Although lifestyle and dietary changes have been demonstrated to reduce the clinical effect of CHD, it remains unclear how some individual elements or combinations of elements of lifestyle change affect the risk for heart disease. Two studies in the October 22 issue of the Archives of Internal Medicine focus on this issue.

Study Highlights

  • Akeeson and colleagues
    • Study subjects were drawn from the Swedish Mammography Cohort, which followed up 24,444 postmenopausal women who were free of previous ischemic heart disease, cardiovascular disease, and cancer.
    • A Food Frequency Questionnaire was used to assess dietary habits, and baseline cardiovascular risk factors such as family history and the presence of chronic disease was determined by the self-report of study participants.
    • Participants' data regarding level of physical activity, smoking status, and abdominal obesity were also recorded.
    • The primary outcome of the study was the incidence of fatal and nonfatal MI as it related to health dietary and lifestyle behaviors.
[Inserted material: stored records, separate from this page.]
iCTH775 (maranasgroup/iCTH669): Biosynthesis of steroids
Organism: an organism or community that the file does not name
4 reactions and 5 genes.
The model file names no subsystems; reactions are grouped by the subsystem or pathway that their identifiers have in BiGG, VMH, KEGG or MetaCyc.

reaction | equation | compartment | EC | gene rule | PMID
2-C-methyl-D-erythritol 2,4-cyclodiphosphate synthase | 2 phospho 4 cytidine5 diphospho 2 C methyl D erythritol c → 2 C methyl D erythritol2 4 cyclodiphosphate c + CMP_c | cytosol | 4.6.1.12 | CLO1313_RS02520_CDS_1 or CLO1313_RS02540_CDS_1 | -
1-deoxy-D-xylulose-5-phosphate reductoisomerase | 1 deoxy D xylulose5 phosphate c + H plus c + NADPH_c → 2 C methyl D erythritol4 phosphate c + NADP_c | cytosol | 1.1.1.267 | CLO1313_RS06185_CDS_1 | -
2-C-methyl-D-erythritol 4-phosphate cytidylyltransferase | 2 C methyl D erythritol4 phosphate c + CTP_c → 4 cytidine5 diphospho 2 C methyl D erythritol c + PPi_c | cytosol | 2.7.7.60 | CLO1313_RS02495_CDS_1 | -
Dimethylallyl-diphosphate synthase | 1 Hydroxy 2 methyl 2 butenyl 4 diphosphate c + NADPH_c + H plus c → DMAPP_c + H2O_c + NADP_c | cytosol | 1.17.1.2 | CLO1313_RS15600_CDS_1 | -

Genes: CLO1313_RS02495_CDS_1, CLO1313_RS02520_CDS_1, CLO1313_RS02540_CDS_1, CLO1313_RS06185_CDS_1, CLO1313_RS15600_CDS_1
Pathway: Degradation of aromatic compounds - Staphylococcus aureus subsp. aureus JKD6008 (MRSA/VISA)
KEGG pathway suk01220
Organism: Staphylococcus aureus subsp. aureus JKD6008 (MRSA/VISA) (Prokaryotes > Bacteria > Bacilli > Staphylococcus)
Class: Pathway map

Reactions:
  Catechol => 2-Hydroxymuconate semialdehyde. Catechol + Oxygen <=> 2-Hydroxymuconate semialdehyde (R00816, EC 1.13.11.2). Catalysed by catechol 2,3-dioxygenase: SAA6008_01148, SAA6008_02560.
  2-Hydroxymuconate <=> gamma-Oxalocrotonate (R03966, EC 5.3.2.6). Catalysed by 4-oxalocrotonate tautomerase: SAA6008_01328.
  Acetaldehyde => Acetyl-CoA. Acetaldehyde + CoA + NAD+ <=> Acetyl-CoA + NADH + H+ (R00228, EC 1.2.1.10). Catalysed by acetaldehyde dehydrogenase / alcohol dehydrogenase: adhE (SAA6008_00126).
  4-Methylcatechol => 2-Hydroxy-5-methyl-cis,cis-muconic semialdehyde. 4-Methylcatechol + Oxygen <=> 2-Hydroxy-5-methyl-cis,cis-muconic semialdehyde (R05295, EC 1.13.11.2). Catalysed by catechol 2,3-dioxygenase: SAA6008_01148, SAA6008_02560.
  2-Hydroxy-5-methyl-cis,cis-muconate <=> 2-Oxo-5-methyl-cis-muconate (R05389, EC 5.3.2.6). Catalysed by 4-oxalocrotonate tautomerase: SAA6008_01328.
  2,3-Dihydroxytoluene => 2-Hydroxy-6-keto-2,4-heptadienoate. 2,3-Dihydroxytoluene + Oxygen <=> 2-Hydroxy-6-keto-2,4-heptadienoate (R04089, EC 1.13.11.2). Catalysed by catechol 2,3-dioxygenase: SAA6008_01148, SAA6008_02560.
  3-Vinylcatechol => 2-Hydroxy-6-oxoocta-2,4,7-trienoate. 3-Vinylcatechol + Oxygen <=> 2-Hydroxy-6-oxoocta-2,4,7-trienoate (R05404, EC 1.13.11.2). Catalysed by catechol 2,3-dioxygenase: SAA6008_01148, SAA6008_02560.
  1-Hydroxymethylnaphthalene => 1-Naphthaldehyde. 1-Hydroxymethylnaphthalene + NAD+ <=> 1-Naphthaldehyde + NADH + H+ (R06917, EC 1.1.1.1). Catalysed by acetaldehyde dehydrogenase / alcohol dehydrogenase: adhE; alcohol dehydrogenase, propanol-preferring: SAA6008_00623.
  (2-Naphthyl)methanol => 2-Naphthaldehyde. (2-Naphthyl)methanol + NAD+ <=> 2-Naphthaldehyde + NADH + H+ (R06927, EC 1.1.1.1). Catalysed by acetaldehyde dehydrogenase / alcohol dehydrogenase: adhE; alcohol dehydrogenase, propanol-preferring: SAA6008_00623.
Cholesterol metabolism in Helicobacter pylori Hp H 27
Subsystem of AGORA2 Helicobacter pylori Hp H 27, a genome-scale metabolic model of Helicobacter pylori Hp H 27, version 2.01. It holds 3 reactions and 2 genes.
Reactions are grouped by the subsystem they have in other AGORA2 strains.

1. Dimethylallyltranstransferase, EC 2.5.1.1
   Dimethylallyl diphosphate + Isopentenyl diphosphate -> Geranyl diphosphate + Diphosphate  (cytoplasm)
   Genes: unknown genes and AYS45_RS07450 and unknown gene
   Rhea 22411; KEGG R01658; MetaNetX MNXR97512

2. Geranyltranstransferase, EC 2.5.1.10
   Geranyl diphosphate + Isopentenyl diphosphate -> Farnesyl diphosphate + Diphosphate  (cytoplasm)
   Genes: unknown genes and AYS45_RS07450 and unknown gene) or AYS45_RS07450
   Rhea 19364; KEGG R02003; MetaNetX MNXR99634

3. Farnesyltranstransferase (Trans, Trans, Cis-Geranylgeranyl Diphosphate-Generating), EC 2.5.1.-
   Farnesyl diphosphate + Isopentenyl diphosphate -> Diphosphate + trans,trans,cis-Geranylgeranyl diphosphate  (cytoplasm)
   Genes: AYS45_RS03565
   MetaNetX MNXR99666

Genes: AYS45_RS07450, AYS45_RS03565
L-ascorbate biosynthesis I (L-galactose pathway) in Hoylesella buccalis ATCC 35310
Subsystem of Generated by homology with MetaCyc database (JunGeng/Microbiota-D3), a genome-scale metabolic model of Hoylesella buccalis ATCC 35310. It holds 3 reactions and 3 genes.

1. GDP-D-mannose pyrophosphorylase;mannose-1-phosphate-guanyltransferase;mannose-1-phosphate guanylyltransferase (2.7.7.13-RXN), EC 2.7.7.13
   GTP + alpha-D-mannose 1-phosphate + H+ -> GDP-alpha-D-mannose + diphosphate  (system)
   Genes: WP_004347744.1 or WP_155813642.1

2. phosphomannomutase;phosphomannose mutase (PHOSMANMUT-RXN), EC 5.4.2.8
   alpha-D-mannose 1-phosphate <-> D-mannose-6-phosphate  (system)
   Genes: WP_004347415.1

3. phosphomannose isomerase;mannose-6-phosphate isomerase (MANNPISOM-RXN), EC 5.3.1.8
   D-mannose-6-phosphate <-> beta-D-fructofuranose 6-phosphate  (system)
   Genes: WP_155813642.1

Genes: WP_004347744.1, WP_155813642.1, WP_004347415.1
One subsystem of . (ModelSEED/MicrobiomeNotebooks), a genome-scale metabolic model of Roseburia inulinivorans DSM 16841: 6 reactions.
The model file names no subsystems; reactions are grouped by the subsystem or pathway that their identifiers have in BiGG, VMH, KEGG or MetaCyc.

reaction | equation | compartment | EC | gene rule | PMID
rxn43971_c0 | 2 Glyceraldehyde3-phosphate => (4-formyl-2-furyl)methyl phosphate + 2 H2O + Phosphate | cytosol | 4.2.3.153 | - | -
rxn47122_c0 | L-Alanine + (4-formyl-2-furyl)methyl phosphate => 2-methylamine-furan phosphate + Pyruvate | cytosol | 2.6.1.108 | - | -
rxn48557_c0 | ATP + H+ + 2-methylamine-furan phosphate => 5-(aminomethyl)-3-furanmethanol diphosphate + ADP | cytosol | 2.7.4.31 | - | -
rxn41725_c0 | (2S)-2-azaniumyl-5-{[2-(4-hydroxyphenyl)ethyl]amino}-5-oxopentanoate + 5-(aminomethyl)-3-furanmethanol diphosphate => PPi + H+ + (2S)-2-azaniumyl-5-{[2-(4-{[5-(azaniumylmethyl)furan-3-yl]methoxy}phenyl)ethyl]amino}-5-oxopentanoate | cytosol | 2.5.1.131 | - | -
rxn42902_c0 | (2S)-2-azaniumyl-5-{[2-(4-{[5-(azaniumylmethyl)furan-3-yl]methoxy}phenyl)ethyl]amino}-5-oxopentanoate + 2 L-Glutamate => 2 H2O + methanofuran b | cytosol | - | - | -
rxn47516_c0 | ATP + L-Glutamate + Tyramine => (2S)-2-azaniumyl-5-{[2-(4-hydroxyphenyl)ethyl]amino}-5-oxopentanoate + ADP + Phosphate + H+ | cytosol | 6.3.4.24 | - | -

Subsystem: methanofuran biosynthesis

Data on MIs were collected from a national registry.
    • During a mean of 6.2 years of follow-up, there were 308 cases of MI.
    • Each of the following factors was independently associated with a reduced risk for MI: healthy diet focused on vegetables, fruits, and legumes; alcohol consumption of at least 5 g/day, exercise consisting of at least 40 minutes per day of walking or cycling plus 1 hour per week devoted to exercise, and a waist-to-hip ratio of less than 0.85.
    • The combination of no smoking, high levels of physical activity, and low abdominal adiposity reduced the risk for MI by 79% vs subjects with the highest levels of risk factors.
    • The combination of all 5 variables at levels of low risk was present in 5% of participants. Compared with the high-risk group, these women had a 92% reduction in the risk for MI.
    • Overall, more than 3 of 4 coronary events reported during the study could have been prevented if all women had changed their behavior to the low-risk profile.
  • Djousse and Gaziano
    • The study population was drawn from the Physicians' Health Study I, a study of male health professionals begun in 1981. The current analysis focused on 21,376 men.
    • Cereal consumption was assessed with a semiquantitative food-frequency questionnaire. Cereals were defined as being whole grain or refined grain.
    • The main outcome of the study was the relationship between cereal consumption and the incidence of HF, which was assessed by patient self-report. This outcome was adjusted for cardiovascular risk factors.
    • The average follow-up period was 19.6 years, and 1018 cases of HF were diagnosed during this interval. The mean age of the subjects was 53.7 years.
    • In comparing average weekly cereal consumption of 0 servings, 1 or fewer, 2 to 6, and 7 or more servings, the adjusted hazard ratios for HF were 1 (reference), 0.92, 0.79, and 0.71 ( P < .01 for trend).
    • The trend toward the reduced incidence of HF was significant for whole-grain cereals but not for refined cereals.

 

Pearls for Practice

  • The study by Akeeson and colleagues finds that a low-risk lifestyle and diet can reduce the risk for MI by more than 90% in postmenopausal women vs a high-risk profile.
  • The study by Djousse and Gaziano demonstrates that higher intake of whole-grain, but not refined, cereals among middle-aged male physicians reduced the risk for HF.